◆ ABOUT THIS EXERCISE ◆
Lines to return, exactly: from the line with "CDP-DG(22:5(7Z,10Z,13Z,16Z,19Z)/18:0); Coenzyme A;" to the line with "2. Eicosapentaenoyl-CoA +" in the entries below, both included.

Start of DATA EXTRACT

529. H2O Endoplasmic Reticulum Transport
   H2O [cytosol] <=> H2O [endoplasmic reticulum]

530. Galactocerebroside Intracellular Transport
   D-galactosyl-N-acylsphingosine [cytosol] => D-galactosyl-N-acylsphingosine [Golgi apparatus]

531. Transport of Maltotetraose, Reversible
   maltotetraose [extracellular space] => maltotetraose [cytosol]

532. Cholesterol Precursor Intracellular Transport
   provitamin D3 [endoplasmic reticulum] => provitamin D3 [cytosol]

533. CO2 Endoplasmic Reticular Transport via Diffusion
   CO2 [endoplasmic reticulum] => CO2 [cytosol]

534. Adipocytes_MAR04874
   NH3 [cytosol] <=> NH3 [mitochondrion]

535. Transport of Guanosine-5'-Diphosphate-L-Fucose via CMP Antiport, Golgi Apparatus
   GDP-L-fucose [cytosol] + GMP [Golgi apparatus] => GDP-L-fucose [Golgi apparatus] + GMP [cytosol]
   Genes: SLC35C1

536. Transport of GMP, Golgi Apparatus
   GMP [cytosol] => GMP [Golgi apparatus]

537. L-Ascorbate Transport via Facilitated Diffusion
   ascorbate [cytosol] => ascorbate [extracellular space]

538. L-Ascorbate Transport via Proton Symport
   ascorbate [extracellular space] + Na+ [extracellular space] => ascorbate [cytosol] + Na+ [cytosol]
   Genes: SLC23A2 or SLC23A1

539. Secretion of Noradrenaline  via Secretory Vesicle (ATP Driven)
   ATP [cytosol] + H2O [cytosol] + noradrenaline [cytosol] => ADP [cytosol] + H+ [cytosol] + noradrenaline [extracellular space] + Pi [cytosol]
   Genes: SLC18A1 or SLC18A2

540. Transport of Norepinephrine  via Sodium Symport (1:2), Reversible
   2 Na+ [extracellular space] + noradrenaline [extracellular space] => 2 Na+ [cytosol] + noradrenaline [cytosol]
   Genes: SLC6A2 or SLC6A3

541. Adenosine Transport (1:2 Na/Adn Symport)
   adenosine [extracellular space] + 2 Na+ [extracellular space] => adenosine [cytosol] + 2 Na+ [cytosol]
   Genes: SLC28A3

542. Adenosine Faciliated Transport in Cytosol
   adenosine [cytosol] <=> adenosine [extracellular space]
   Genes: SLC29A1 or SLC29A4 or SLC29A2

543. Secretion of Dopamine via Secretory Vesicle (ATP Driven)
   ATP [cytosol] + dopamine [cytosol] + H2O [cytosol] => ADP [cytosol] + dopamine [extracellular space] + H+ [cytosol] + Pi [cytosol]
   Genes: SLC18A1 or SLC18A2

544. Transport of Dopamine  via Sodium Symport (1:2), Reversible
   dopamine [extracellular space] + 2 Na+ [extracellular space] => dopamine [cytosol] + 2 Na+ [cytosol]
   Genes: SLC6A2 or SLC6A3

545. Transport of Phylloquinone
   ATP [cytosol] + H2O [cytosol] + phylloquinone [extracellular space] => ADP [cytosol] + H+ [cytosol] + phylloquinone [cytosol] + Pi [cytosol]

546. Transport of Vitamin K into Lymph
   phylloquinone [cytosol] => phylloquinone [extracellular space]

547. Fatty Acid Electroneutral Transport
   lignocerate [extracellular space] + Na+ [extracellular space] => lignocerate [cytosol] + Na+ [cytosol]
   Genes: SLC27A6 or SLC27A1 or SLC27A3 or SLC27A4

548. Fatty Acid Transport via Diffusion
   lignocerate [cytosol] => lignocerate [extracellular space]
   Genes: SLC27A6 or FABP3 or SLC27A1 or CD36 or SLC27A3 or FABP2 or FABP1 or FABP7 or FABP5 or SLC27A4 or FABP6 or FABP4 or FABP12 or FABP9

549. Lignocerate Transport by FATP
   ATP [cytosol] + CoA [cytosol] + lignocerate [extracellular space] => AMP [cytosol] + PPi [cytosol] + tetracosanoyl-CoA [cytosol]
   Genes: SLC27A1 or SLC27A2

550. Transport of Lignocericyl Coenzyme A from Cytosol to Peroxisome.
   ATP [cytosol] + H2O [cytosol] + tetracosanoyl-CoA [cytosol] => ADP [cytosol] + H+ [cytosol] + Pi [cytosol] + tetracosanoyl-CoA [compartment x]
   Genes: ABCD1 and ABCD2

551. Fatty Acid Intracellular Transport
   tetracosanoyl-CoA [cytosol] <=> tetracosanoyl-CoA [compartment x]
   Genes: ABCD1

552. (R)-Lactate:Ferricytochrome-C 2-Oxidoreductase
   D-lactate [cytosol] + 2 ferricytochrome C [mitochondrion] => 2 ferrocytochrome C [mitochondrion] + 2 H+ [cytosol] + pyruvate [cytosol]
   Genes: LDHD or CYB5D1
One subsystem of 2702.475 (emmamglass/bacterialvaginosis_interactions), a genome-scale metabolic model of Gardnerella vaginalis: 3 reactions and 3 genes.
The model file names no subsystems; reactions are grouped by the subsystem or pathway that their identifiers have in BiGG, VMH, KEGG or MetaCyc.

1. Acetolactate Synthase, EC 2.2.1.6
   Pyruvate + H+ + 2-Oxobutyrate <=> CO2 + 2-Aceto-2-hydroxybutanoate  (cytosol)
   Genes: gva:HMPREF0424_1043

2. (S)-2-acetolactate pyruvate-lyase (carboxylating), EC 2.2.1.6, 4.1.3.18
   2 Pyruvate + H+ => CO2 + (2S)-2-hydroxy-2-methyl-3-oxobutanoate  (cytosol)
   Genes: gva:HMPREF0424_1043

3. Valine--Pyruvate Aminotransferase, EC 2.6.1.66
   Pyruvate + L-Valine <=> L-Alanine + 3-Methyl-2-oxobutanoate  (cytosol)
   Genes: gva:HMPREF0424_0819 or gva:HMPREF0424_1311

Subsystem: Valine, leucine and isoleucine biosynthesis
Cardiolipin Biosynthesis CL(20:5(5Z,8Z,11Z,14Z,17Z)/22:6(4Z,7Z,10Z,13Z,16Z,19Z)/22:5(7Z,10Z,13Z,16Z,19Z)/18:0) (SMP0344249)

Organism: Mus musculus
Category: Metabolite Pathway / Metabolic

Description
Cardiolipin (CL) is an important component of the inner mitochondrial membrane where it constitutes about 20% of the total lipid composition. It is essential for the optimal function of numerous enzymes that are involved in mitochondrial energy metabolism (Wikipedia). Cardiolipin biosynthesis occurs mainly in the mitochondria, but there also exists an alternative synthesis route for CDP-diacylglycerol that takes place in the endoplasmic reticulum. This second route may supplement this pathway. All membrane-localized enzymes are coloured dark green in the image. First, dihydroxyacetone phosphate (or glycerone phosphate) from glycolysis is used by the cytosolic enzyme glycerol-3-phosphate dehydrogenase [NAD(+)] to synthesize sn-glycerol 3-phosphate. Second, the mitochondrial outer membrane enzyme glycerol-3-phosphate acyltransferase esterifies an acyl-group to the sn-1 position of sn-glycerol 3-phosphate to form 1-acyl-sn-glycerol 3-phosphate (lysophosphatidic acid or LPA). Third, the enzyme 1-acyl-sn-glycerol-3-phosphate acyltransferase converts LPA into phosphatidic acid (PA or 1,2-diacyl-sn-glycerol 3-phosphate) by esterifying an acyl-group to the sn-2 position of the glycerol backbone. PA is then transferred to the inner mitochondrial membrane to continue cardiolipin synthesis. Fourth, magnesium-dependent phosphatidate cytidylyltransferase catalyzes the conversion of PA into CDP-diacylglycerol. Fifth, CDP-diacylglycerol--glycerol-3-phosphate 3-phosphatidyltransferase synthesizes phosphatidylglycerophosphate (PGP). Sixth, phosphatidylglycerophosphatase and protein-tyrosine phosphatase dephosphorylates PGP to form phosphatidylglycerol (PG). Last, cardiolipin synthase catalyzes the synthesis of cardiolipin by transferring a phosphatidyl group from a second CDP-diacylglycerol to PG. It requires a divalent metal cation cofactor.

Proteins
Glycerol-3-phosphate dehydrogenase [NAD(+)], cytoplasmic (Gpd1, P13707); Glycerol-3-phosphate dehydrogenase [NAD(+)], cytoplasmic (Gpd1, Q5DTS5); 1-Acyl-sn-glycerol-3-phosphate acyltransferase epsilon (Agpat5, Q9D1E8); 1-acyl-sn-glycerol-3-phosphate acyltransferase epsilon (Agpat5, Q8CGN6); Phosphatidate cytidylyltransferase 2 (Cds2, Q99L43); Phosphatidate cytidylyltransferase 2 (Cds2, Q6NSU1); CDP-diacylglycerol--glycerol-3-phosphate 3-phosphatidyltransferase, mitochondrial (Pgs1, Q8BHF7); CDP-diacylglycerol--glycerol-3-phosphate 3-phosphatidyltransferase, mitochondrial (Pgs1, Q8R4R7); Phosphatidylglycerophosphatase and protein-tyrosine phosphatase 1 (Ptpmt1, Q66GT5); Phosphatidylglycerophosphatase and protein-tyrosine phosphatase 1 (Ptpmt1, Q9D622); Glycerol-3-phosphate acyltransferase; Cardiolipin synthase

Genes in the diagram
Gpam, Crls1

Metabolites
CDP-DG(22:5(7Z,10Z,13Z,16Z,19Z)/18:0); Coenzyme A; Cytidine monophosphate; Cytidine triphosphate; Dihydroxyacetone phosphate; Docosahexaenoyl-CoA; Eicosapentaenoyl-CoA; Glycerol 3-phosphate; Hydrogen Ion; LysoPA(20:5(5Z,8Z,11Z,14Z,17Z)/0:0); NAD; NADH; PA(20:5(5Z,8Z,11Z,14Z,17Z)/22:6(4Z,7Z,10Z,13Z,16Z,19Z)); PG(16:0/16:0); Phosphate; Pyrophosphate; Water

Reactions among these elements
1. Dihydroxyacetone phosphate + NADH => Glycerol 3-phosphate + NAD; enzyme: Glycerol-3-phosphate dehydrogenase [NAD(+)], cytoplasmic (Gpd1)
2. Eicosapentaenoyl-CoA + Glycerol 3-phosphate => Coenzyme A + LysoPA(20:5(5Z,8Z,11Z,14Z,17Z)/0:0); enzyme: Glycerol-3-phosphate acyltransferase (Gpam)
3. LysoPA(20:5(5Z,8Z,11Z,14Z,17Z)/0:0) + Docosahexaenoyl-CoA => Coenzyme A + PA(20:5(5Z,8Z,11Z,14Z,17Z)/22:6(4Z,7Z,10Z,13Z,16Z,19Z)); enzyme: 1-Acyl-sn-glycerol-3-phosphate acyltransferase epsilon

References
PMID 3027100, PMID 3755721, PMID 3015943, PMID 1721057, PMID 16682971, PMID 16141072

End of DATA EXTRACT

◆ RESULT OF THIS EXERCISE ◆
CDP-DG(22:5(7Z,10Z,13Z,16Z,19Z)/18:0); Coenzyme A; Cytidine monophosphate; Cytidine triphosphate; Dihydroxyacetone phosphate; Docosahexaenoyl-CoA; Eicosapentaenoyl-CoA; Glycerol 3-phosphate; Hydrogen Ion; LysoPA(20:5(5Z,8Z,11Z,14Z,17Z)/0:0); NAD; NADH; PA(20:5(5Z,8Z,11Z,14Z,17Z)/22:6(4Z,7Z,10Z,13Z,16Z,19Z)); PG(16:0/16:0); Phosphate; Pyrophosphate; Water

Reactions among these elements
1. Dihydroxyacetone phosphate + NADH => Glycerol 3-phosphate + NAD; enzyme: Glycerol-3-phosphate dehydrogenase [NAD(+)], cytoplasmic (Gpd1)
2. Eicosapentaenoyl-CoA + Glycerol 3-phosphate => Coenzyme A + LysoPA(20:5(5Z,8Z,11Z,14Z,17Z)/0:0); enzyme: Glycerol-3-phosphate acyltransferase (Gpam)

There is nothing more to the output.